§ **Assignment**
Reproduce exactly the line that contains "106500263: lysosomal alpha-glucosidase-like" and all lines that follow it in the records below, ending with the last one.
[Supplied information]
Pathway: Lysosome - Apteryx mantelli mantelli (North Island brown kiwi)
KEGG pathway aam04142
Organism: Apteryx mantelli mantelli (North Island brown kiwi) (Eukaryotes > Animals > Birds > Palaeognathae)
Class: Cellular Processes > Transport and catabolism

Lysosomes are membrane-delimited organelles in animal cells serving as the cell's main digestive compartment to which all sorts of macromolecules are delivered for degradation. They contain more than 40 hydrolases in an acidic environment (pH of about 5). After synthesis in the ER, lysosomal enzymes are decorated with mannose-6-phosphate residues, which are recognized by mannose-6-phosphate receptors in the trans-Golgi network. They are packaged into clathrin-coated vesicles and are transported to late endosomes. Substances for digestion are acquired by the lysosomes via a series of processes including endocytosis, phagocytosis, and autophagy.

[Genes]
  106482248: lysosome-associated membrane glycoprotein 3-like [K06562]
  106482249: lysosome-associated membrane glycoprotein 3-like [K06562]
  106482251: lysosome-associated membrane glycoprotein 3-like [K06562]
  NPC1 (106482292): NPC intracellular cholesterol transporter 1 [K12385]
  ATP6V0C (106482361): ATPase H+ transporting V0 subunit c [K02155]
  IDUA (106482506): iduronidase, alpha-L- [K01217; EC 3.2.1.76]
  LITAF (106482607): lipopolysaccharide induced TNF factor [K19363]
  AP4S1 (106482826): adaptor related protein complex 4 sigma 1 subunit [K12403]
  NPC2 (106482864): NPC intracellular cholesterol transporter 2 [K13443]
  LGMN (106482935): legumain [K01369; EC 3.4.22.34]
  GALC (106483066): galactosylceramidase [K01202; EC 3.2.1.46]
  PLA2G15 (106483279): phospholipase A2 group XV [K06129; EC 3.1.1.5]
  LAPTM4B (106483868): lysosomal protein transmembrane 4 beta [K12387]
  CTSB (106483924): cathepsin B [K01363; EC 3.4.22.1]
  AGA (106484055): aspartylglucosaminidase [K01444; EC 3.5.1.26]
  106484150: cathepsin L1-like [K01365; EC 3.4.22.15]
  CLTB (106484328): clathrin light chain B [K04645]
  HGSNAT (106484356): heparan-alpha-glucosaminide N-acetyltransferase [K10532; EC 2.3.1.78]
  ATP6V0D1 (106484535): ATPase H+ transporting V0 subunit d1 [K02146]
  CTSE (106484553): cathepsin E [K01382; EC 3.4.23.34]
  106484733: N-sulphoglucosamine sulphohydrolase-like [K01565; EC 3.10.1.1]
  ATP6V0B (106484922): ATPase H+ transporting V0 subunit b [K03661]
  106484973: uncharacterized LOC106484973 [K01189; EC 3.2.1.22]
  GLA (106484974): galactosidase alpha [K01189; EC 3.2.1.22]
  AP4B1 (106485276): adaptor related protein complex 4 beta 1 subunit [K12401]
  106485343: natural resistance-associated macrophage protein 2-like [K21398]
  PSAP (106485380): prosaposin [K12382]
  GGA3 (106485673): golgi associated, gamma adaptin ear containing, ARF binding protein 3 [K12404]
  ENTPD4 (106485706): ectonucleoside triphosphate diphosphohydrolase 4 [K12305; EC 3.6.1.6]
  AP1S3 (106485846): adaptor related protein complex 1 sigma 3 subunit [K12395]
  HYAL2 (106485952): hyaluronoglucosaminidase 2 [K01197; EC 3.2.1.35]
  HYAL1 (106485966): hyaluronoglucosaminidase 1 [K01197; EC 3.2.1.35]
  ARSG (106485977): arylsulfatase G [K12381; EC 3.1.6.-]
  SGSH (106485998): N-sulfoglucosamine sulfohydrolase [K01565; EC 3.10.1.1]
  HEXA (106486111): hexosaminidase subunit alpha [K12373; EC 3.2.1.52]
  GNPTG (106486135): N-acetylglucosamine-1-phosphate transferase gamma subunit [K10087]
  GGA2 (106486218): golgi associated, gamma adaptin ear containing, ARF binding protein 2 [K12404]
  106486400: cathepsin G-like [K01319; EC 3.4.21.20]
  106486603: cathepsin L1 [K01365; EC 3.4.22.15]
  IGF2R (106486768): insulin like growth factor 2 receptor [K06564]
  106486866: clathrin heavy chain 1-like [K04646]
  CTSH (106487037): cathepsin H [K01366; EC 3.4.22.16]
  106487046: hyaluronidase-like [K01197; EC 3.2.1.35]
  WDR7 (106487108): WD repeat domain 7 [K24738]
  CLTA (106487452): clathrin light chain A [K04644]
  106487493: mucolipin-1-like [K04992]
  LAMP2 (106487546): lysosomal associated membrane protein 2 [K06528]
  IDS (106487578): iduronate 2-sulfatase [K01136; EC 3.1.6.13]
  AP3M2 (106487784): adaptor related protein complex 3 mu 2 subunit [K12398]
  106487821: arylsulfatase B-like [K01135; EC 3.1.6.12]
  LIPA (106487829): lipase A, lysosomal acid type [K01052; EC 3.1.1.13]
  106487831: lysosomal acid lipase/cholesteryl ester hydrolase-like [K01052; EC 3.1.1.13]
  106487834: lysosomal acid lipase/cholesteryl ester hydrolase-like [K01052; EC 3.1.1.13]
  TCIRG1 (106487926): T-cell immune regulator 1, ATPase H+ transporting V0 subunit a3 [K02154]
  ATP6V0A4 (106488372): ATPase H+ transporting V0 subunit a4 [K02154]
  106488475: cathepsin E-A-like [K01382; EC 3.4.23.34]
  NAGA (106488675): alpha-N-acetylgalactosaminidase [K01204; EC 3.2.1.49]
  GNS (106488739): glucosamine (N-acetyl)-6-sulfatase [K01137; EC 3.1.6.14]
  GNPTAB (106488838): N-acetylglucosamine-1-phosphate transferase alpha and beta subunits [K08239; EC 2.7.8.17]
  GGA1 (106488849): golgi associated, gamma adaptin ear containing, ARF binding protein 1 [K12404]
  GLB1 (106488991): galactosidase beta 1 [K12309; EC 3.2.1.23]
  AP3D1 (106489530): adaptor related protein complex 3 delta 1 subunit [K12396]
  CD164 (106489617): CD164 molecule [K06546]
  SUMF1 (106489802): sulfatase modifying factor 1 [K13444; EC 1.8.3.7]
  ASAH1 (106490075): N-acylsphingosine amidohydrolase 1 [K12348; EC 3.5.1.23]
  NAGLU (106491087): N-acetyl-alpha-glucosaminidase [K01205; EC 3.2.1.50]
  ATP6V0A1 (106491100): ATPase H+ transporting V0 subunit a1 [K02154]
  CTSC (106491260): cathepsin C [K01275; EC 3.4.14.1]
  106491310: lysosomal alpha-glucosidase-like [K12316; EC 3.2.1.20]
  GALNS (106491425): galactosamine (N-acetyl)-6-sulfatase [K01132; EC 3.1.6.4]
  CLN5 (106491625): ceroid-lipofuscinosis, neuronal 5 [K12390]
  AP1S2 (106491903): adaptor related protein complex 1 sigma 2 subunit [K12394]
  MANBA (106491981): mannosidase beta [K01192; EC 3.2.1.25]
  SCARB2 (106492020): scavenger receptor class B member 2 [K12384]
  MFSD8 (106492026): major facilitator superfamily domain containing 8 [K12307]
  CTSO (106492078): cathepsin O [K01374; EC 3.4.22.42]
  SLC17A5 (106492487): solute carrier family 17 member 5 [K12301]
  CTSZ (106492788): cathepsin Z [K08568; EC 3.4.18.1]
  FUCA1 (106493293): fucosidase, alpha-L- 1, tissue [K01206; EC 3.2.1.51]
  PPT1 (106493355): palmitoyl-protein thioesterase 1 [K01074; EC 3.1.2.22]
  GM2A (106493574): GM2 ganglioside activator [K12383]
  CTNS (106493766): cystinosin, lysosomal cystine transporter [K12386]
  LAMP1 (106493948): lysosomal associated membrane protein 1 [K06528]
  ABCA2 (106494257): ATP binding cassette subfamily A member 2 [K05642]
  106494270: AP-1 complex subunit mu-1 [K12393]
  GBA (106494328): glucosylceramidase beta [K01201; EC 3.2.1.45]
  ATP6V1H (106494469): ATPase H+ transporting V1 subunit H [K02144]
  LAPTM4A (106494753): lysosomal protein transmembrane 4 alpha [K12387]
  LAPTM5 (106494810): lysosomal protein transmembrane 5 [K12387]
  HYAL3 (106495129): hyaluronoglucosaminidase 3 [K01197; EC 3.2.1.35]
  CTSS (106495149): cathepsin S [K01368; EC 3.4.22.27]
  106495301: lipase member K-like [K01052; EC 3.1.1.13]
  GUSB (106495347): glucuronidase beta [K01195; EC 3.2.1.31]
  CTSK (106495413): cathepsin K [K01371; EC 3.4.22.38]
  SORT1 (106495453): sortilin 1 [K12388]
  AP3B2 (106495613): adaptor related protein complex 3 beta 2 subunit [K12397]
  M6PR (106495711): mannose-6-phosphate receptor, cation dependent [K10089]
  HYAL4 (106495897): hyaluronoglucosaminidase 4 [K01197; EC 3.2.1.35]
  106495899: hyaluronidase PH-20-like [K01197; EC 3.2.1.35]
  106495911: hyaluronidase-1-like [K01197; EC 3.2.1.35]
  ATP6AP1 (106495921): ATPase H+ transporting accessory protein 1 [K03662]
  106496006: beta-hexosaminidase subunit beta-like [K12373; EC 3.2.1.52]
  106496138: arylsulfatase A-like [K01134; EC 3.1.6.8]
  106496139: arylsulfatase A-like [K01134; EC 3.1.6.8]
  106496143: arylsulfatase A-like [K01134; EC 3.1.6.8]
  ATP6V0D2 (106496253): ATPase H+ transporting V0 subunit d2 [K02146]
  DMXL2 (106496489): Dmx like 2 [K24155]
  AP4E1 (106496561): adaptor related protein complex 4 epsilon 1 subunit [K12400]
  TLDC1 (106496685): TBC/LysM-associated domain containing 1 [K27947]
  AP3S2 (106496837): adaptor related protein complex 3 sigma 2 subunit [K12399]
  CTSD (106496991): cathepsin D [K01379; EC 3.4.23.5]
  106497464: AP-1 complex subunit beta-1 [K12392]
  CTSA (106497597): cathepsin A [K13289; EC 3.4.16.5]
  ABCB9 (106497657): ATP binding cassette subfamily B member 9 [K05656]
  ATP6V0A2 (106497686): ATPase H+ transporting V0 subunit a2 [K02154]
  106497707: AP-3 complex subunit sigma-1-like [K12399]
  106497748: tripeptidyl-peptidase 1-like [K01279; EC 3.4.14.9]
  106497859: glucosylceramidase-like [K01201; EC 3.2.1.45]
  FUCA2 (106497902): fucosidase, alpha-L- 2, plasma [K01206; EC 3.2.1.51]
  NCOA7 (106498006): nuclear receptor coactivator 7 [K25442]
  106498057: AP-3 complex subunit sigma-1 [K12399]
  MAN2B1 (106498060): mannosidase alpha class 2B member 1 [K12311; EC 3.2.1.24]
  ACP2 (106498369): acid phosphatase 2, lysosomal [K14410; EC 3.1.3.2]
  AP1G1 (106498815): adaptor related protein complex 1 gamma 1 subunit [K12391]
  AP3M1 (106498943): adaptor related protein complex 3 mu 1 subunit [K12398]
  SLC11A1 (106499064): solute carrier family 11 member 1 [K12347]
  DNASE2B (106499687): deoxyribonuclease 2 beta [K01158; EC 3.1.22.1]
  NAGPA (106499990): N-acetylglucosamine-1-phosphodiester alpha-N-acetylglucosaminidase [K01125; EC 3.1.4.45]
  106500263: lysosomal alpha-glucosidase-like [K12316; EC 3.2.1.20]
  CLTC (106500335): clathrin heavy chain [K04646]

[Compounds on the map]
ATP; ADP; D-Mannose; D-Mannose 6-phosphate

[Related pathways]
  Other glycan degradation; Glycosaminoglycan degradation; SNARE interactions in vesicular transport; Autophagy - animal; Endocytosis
[/Supplied information]
§ **Answer**
  106500263: lysosomal alpha-glucosidase-like [K12316; EC 3.2.1.20]
  CLTC (106500335): clathrin heavy chain [K04646]

[Compounds on the map]
ATP; ADP; D-Mannose; D-Mannose 6-phosphate

[Related pathways]
  Other glycan degradation; Glycosaminoglycan degradation; SNARE interactions in vesicular transport; Autophagy - animal; Endocytosis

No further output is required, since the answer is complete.